The future ambition of the government is to provide filtered water piped to every home. This is their long term goal, safe water being ubiquitously provided and chargeable through tax and water meters. This sounds the perfect solution, but the reality here almost makes this impossible. Firstly, many can’t afford tax, many are ‘informal’ or ‘unregulated’ and therefore not eligible for government water supply and many families in informal settlements do not have the pipe connections to enable them their rights anyway. This means they are often overlooked and brushed to the side, but morally even ‘informal’ or ‘illegal’ residents are still citizens of India. This agenda perfectly exemplifies the stratification of rights and citizenship widely commented on within geographic literature.
In order to get a piped connection, one ‘informal’ family member told me she was asked to pay a bribe to the municipal commission which she can’t afford. Everyone here must pay that, she said, unless you know someone high up who can help you. With this mentality prevailing the governments long-term goal of piped filtered water will still suffer from a leak in the system, of those it deems do not have the rights, the money or the connect paper work to be eligible.

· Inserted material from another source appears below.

Organism: Mus musculus
Source: miEAA, GO Annotations indirect mature

microRNAs (1):
mmu-miR-451a

microRNA set: umbilical cord morphogenesis (GO:0036304)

While the Clean India Campaign may be reported as a huge success, bolstered with celebrity pictures sweeping streets before getting back into their cars, the extent to which it has trickled down through the many layers of governance to reach those who need it most is questionable. Whether it has extended the right to safe water to those who did not have it before is questionable. The ATMs which have been set up in the city are in the richer residential areas or on pilgrimage routes, with companies making a healthy amount of profit from plugging the failures of the governments water supply.
This profit driven filtered water system seems to suit those in power or those running the businesses at the moment. Even if piped safe water is on Modi’s radar, it may not be on everyones in the governmental system. Even so, neither ATMs nor piped water seem to be providing those without rights their human right to safe water as it stands. With two and a half years to go, I’m sceptical the government will succeed while the mentality of corruption and second-class rights for second-class citizens prevails.